Closed tarekoraby closed 3 years ago

tarekoraby commented 3 years ago

Desktop (please complete the following information):

Describe the bug Attempting a multi-project build, produces an error

To Reproduce Unzip the attached base-starter-gradle-submodule-test.zip and run vaadinPrepareFrontend

Expected behavior The project runs

Actual behavior The following error is produced

Execution failed for task ':apps:user-administration:vaadinPrepareFrontend'. Caused by: java.lang.NoSuchMethodError: 'void org.apache.commons.io.FileUtils.forceMkdirParent(java.io.File)'
at com.vaadin.flow.server.frontend.NodeUpdater.writePackageFile(NodeUpdater.java:374)
at com.vaadin.flow.server.frontend.NodeUpdater.writePackageFile(NodeUpdater.java:368)
at com.vaadin.flow.server.frontend.TaskCreatePackageJson.execute(TaskCreatePackageJson.java:49)
at com.vaadin.flow.server.frontend.NodeTasks.execute(NodeTasks.java:514)
mvysny commented 3 years ago

Thank you! The problem seems to be that the FileUtils.forceMkdirParent() method is missing, which suggests that something pulls in older commons-io onto the Vaadin plugin's classpath.

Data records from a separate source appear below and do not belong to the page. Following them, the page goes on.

# LJP006 BT20 24H-AZD-8055-1.11

Organism: Homo sapiens
Source: Enrichr library LINCS L1000 Chem Pert
Set type: genes differentially expressed after treatment with a drug or compound
Resource: https://clue.io/

Up-regulated or higher (124):
DST, RBM47, EFS, AKAP9, SRGN, NBR1, PILRB, CDKN1B, AMOTL2, BCAM, CTSH, MAFF, TIMP2, CALCOCO1, RANBP2, RNASE4, APLP2, RGL2, IGBP1, HCLS1, RAB31, SORL1, TAX1BP1, VCAN, MAGEA3,
ANK3, TGIF1, VPS41, LXN, EGFR, BACE2, GAB2, PLXNB2, LGALS8, TGFBI, TRAPPC6A, SOX4, PSAP, NEAT1, LBH, HNMT, INHBB, OBSL1, CCNG2, VAT1, ERBB3, MET, SMAD3, KIZ, CD46,
MAN2B1, AAMDC, MAGEA6, GLUL, TNFSF10, TUG1, LAMP2, USP34, EXOC1, PGGHG, CEACAM6, DNAJB2, SOS2, ADA2, SEMA4C, STAT6, ALG13, RTN2, ABHD4, MLPH, CPD, CSF1R, HMOX1, MVP, YPEL5,
SNHG32, N4BP2L1, FOXO4, SUN2, GATAD1, SPG11, NOP53, RSRP1, SLC2A10, GABARAPL1, KDM3A, CYTH1, ALDH3B1, TPP1, CTDSP2, IGF1R, CD1E, CD55, GRN, CAST, NPC2, CST1, TNS3, BTG1, NEK9,
KLHDC2, ENGASE, HBP1, ORAI3, H2AC25, CTBS, TSPAN4, DEFB1, CETN3, TCN1, EVI2B, IVNS1ABP, AZGP1, ST6GAL1, GM2A, SCGB1D2, EVI2A, CNPY3, DKFZP586I1420, MYRF, SELENOP, SH3BP4, CDH11, HSPA1A

Down-regulated or lower (111):
- ACAT2 (acetyl-CoA acetyltransferase 2)
- AK4 (adenylate kinase 4)
- AKR1B10 (aldo-keto reductase family 1 member B10)
- AKR1C3 (aldo-keto reductase family 1 member C3)
- ALDH1A1 (aldehyde dehydrogenase 1 family member A1)
- AMD1 (adenosylmethionine decarboxylase 1)
- ATF5 (activating transcription factor 5)
- BMP2 (bone morphogenetic protein 2)
- BNIP3 (BCL2 interacting protein 3)
- C1QBP (complement C1q binding protein)
- CA2 (carbonic anhydrase 2)
- CCNE2 (cyclin E2)
- CD36 (CD36 molecule (CD36 blood group))
- CDC25A (cell division cycle 25A)
- CDC45 (cell division cycle 45)
- CDC6 (cell division cycle 6)
- CDK2AP1 (cyclin dependent kinase 2 associated protein 1)
- CHCHD3 (coiled-coil-helix-coiled-coil-helix domain containing 3)
- CILP (cartilage intermediate layer protein)
- COL5A1 (collagen type V alpha 1 chain)
- CSE1L (chromosome segregation 1 like)
- CYCS (cytochrome c, somatic)
- CYP1B1 (cytochrome P450 family 1 subfamily B member 1)
- CYP2C18 (cytochrome P450 family 2 subfamily C member 18)
- DDIT4 (DNA damage inducible transcript 4)
- DTL (denticleless E3 ubiquitin protein ligase adapter)
- EBP (EBP cholestenol delta-isomerase)
- EI24 (EI24 autophagy associated transmembrane protein)
- EIF5A (eukaryotic translation initiation factor 5A)
- ENO1 (enolase 1)
- FABP1 (fatty acid binding protein 1)
- FADS1 (fatty acid desaturase 1)
- FEN1 (flap structure-specific endonuclease 1)
- FHL1 (four and a half LIM domains 1)
- GAL (galanin and GMAP prepropeptide)
- GINS1 (GINS complex subunit 1)
- GINS2 (GINS complex subunit 2)
- GSTM3 (glutathione S-transferase mu 3)
- H4C3 (H4 clustered histone 3)
- HBS1L (HBS1 like translational GTPase)
- HELLS (helicase, lymphoid specific)
- HIGD1A (HIG1 hypoxia inducible domain family member 1A)
- ICMT (isoprenylcysteine carboxyl methyltransferase)
- IFRD2 (interferon related developmental regulator 2)
- IGFBP2 (insulin like growth factor binding protein 2)
- IGFBP5 (insulin like growth factor binding protein 5)
- KLF4 (KLF transcription factor 4)
- LRRC59 (leucine rich repeat containing 59)
- MAK16 (MAK16 homolog)
- MALL (mal, T cell differentiation protein like)
- MCAM (melanoma cell adhesion molecule)
- MCM10 (minichromosome maintenance 10 replication initiation factor)
- MCM3 (minichromosome maintenance complex component 3)
- MCM4 (minichromosome maintenance complex component 4)
- MMP12 (matrix metallopeptidase 12)
- MRPL12 (mitochondrial ribosomal protein L12)
- MRTO4 (MRT4 homolog, ribosome maturation factor)
- MTCH2 (mitochondrial carrier 2)
- MYBL2 (MYB proto-oncogene like 2)
- NME1 (NME/NM23 nucleoside diphosphate kinase 1)
- NTRK2 (neurotrophic receptor tyrosine kinase 2)
- PCDH9 (protocadherin 9)
- PDLIM3 (PDZ and LIM domain 3)
- PEX3 (peroxisomal biogenesis factor 3)
- PGM1 (phosphoglucomutase 1)
- PLOD2 (procollagen-lysine,2-oxoglutarate 5-dioxygenase 2)
- PNP (purine nucleoside phosphorylase)
- POLE2 (DNA polymerase epsilon 2, accessory subunit)
- PPARG (peroxisome proliferator activated receptor gamma)
- PPP1R1A (protein phosphatase 1 regulatory inhibitor subunit 1A)
- PPP1R3C (protein phosphatase 1 regulatory subunit 3C)
- PPP3CA (protein phosphatase 3 catalytic subunit alpha)
- PRMT1 (protein arginine methyltransferase 1)
- PRPF4 (pre-mRNA splicing tri-snRNP complex factor PRPF4)
- PSMC3 (proteasome 26S subunit, ATPase 3)
- RANBP1 (RAN binding protein 1)
- RFC3 (replication factor C subunit 3)
- RFC4 (replication factor C subunit 4)
- RFC5 (replication factor C subunit 5)
- RRM2 (ribonucleotide reductase regulatory subunit M2)
- RUVBL1 (RuvB like AAA ATPase 1)
- SCD (stearoyl-CoA desaturase)
- SDC2 (syndecan 2)
- SDF2L1 (stromal cell derived factor 2 like 1)
- SERPINE2 (serpin family E member 2)
- SFN (stratifin)
- SFXN1 (sideroflexin 1)
- SKP2 (S-phase kinase associated protein 2)
- SLC43A3 (solute carrier family 43 member 3)
- SLPI (secretory leukocyte peptidase inhibitor)
- SMAD1 (SMAD family member 1)
- SNRPA1 (small nuclear ribonucleoprotein polypeptide A')
- SNRPF (small nuclear ribonucleoprotein polypeptide F)
- SRM (spermidine synthase)
- SRPRB (SRP receptor subunit beta)
- STRA13
- TCL1A (TCL1 family AKT coactivator A)
- TFDP1 (transcription factor Dp-1)
- TFRC (transferrin receptor)
- TIPIN (TIMELESS interacting protein)
- TLCD3A (TLC domain containing 3A)
- TMEM47 (transmembrane protein 47)
- TRIP13 (thyroid hormone receptor interactor 13)
- TUBB2A (tubulin beta 2A class IIa)
- TUBB6 (tubulin beta 6 class V)
- TUBG1 (tubulin gamma 1)
- TYMS (thymidylate synthetase)
- UBE2E3 (ubiquitin conjugating enzyme E2 E3)
- UCHL3 (ubiquitin C-terminal hydrolase L3)
- YWHAB (tyrosine 3-monooxygenase/tryptophan 5-monooxygenase activation protein beta)
- ZWINT (ZW10 interacting kinetochore protein)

If you run ./gradlew buildEnvironment then you can see that the Gretty plugin 3.0.4 is indeed pulling in commons-io:2.4, while Vaadin Gradle plugin requires commons-io:2.5.

In order to fix this, make sure to apply the Vaadin Gradle plugin in the root project as follows:

root build.gradle:

plugins {
    id 'org.gretty' version '3.0.4'
    id 'com.vaadin' version '0.14.5.1' apply false
}

repositories {
    mavenCentral()
}

subproject's build.gradle:

plugins {
    id 'war'
    id 'com.vaadin'
}

Now you can verify via ./gradlew buildEnvironment that the Vaadin Gradle plugin causes Gradle to use commons-io:2.5 also for Gretty plugin (which is okay since commons-io is backward compatible):

/gradlew buildEnvironment|grep commons-io
|         |    +--- commons-io:commons-io:2.4 -> 2.5
          |    |    +--- commons-io:commons-io:2.5

Therefore, it's not really a bug in the plugin, but rather in how Gradle constructs plugin classpath for subprojects.

The solution is therefore to declare the com.vaadin plugin in the root project and only apply it in appropriate subprojects.

Since it's not a bug in the plugin, closing as won't fix.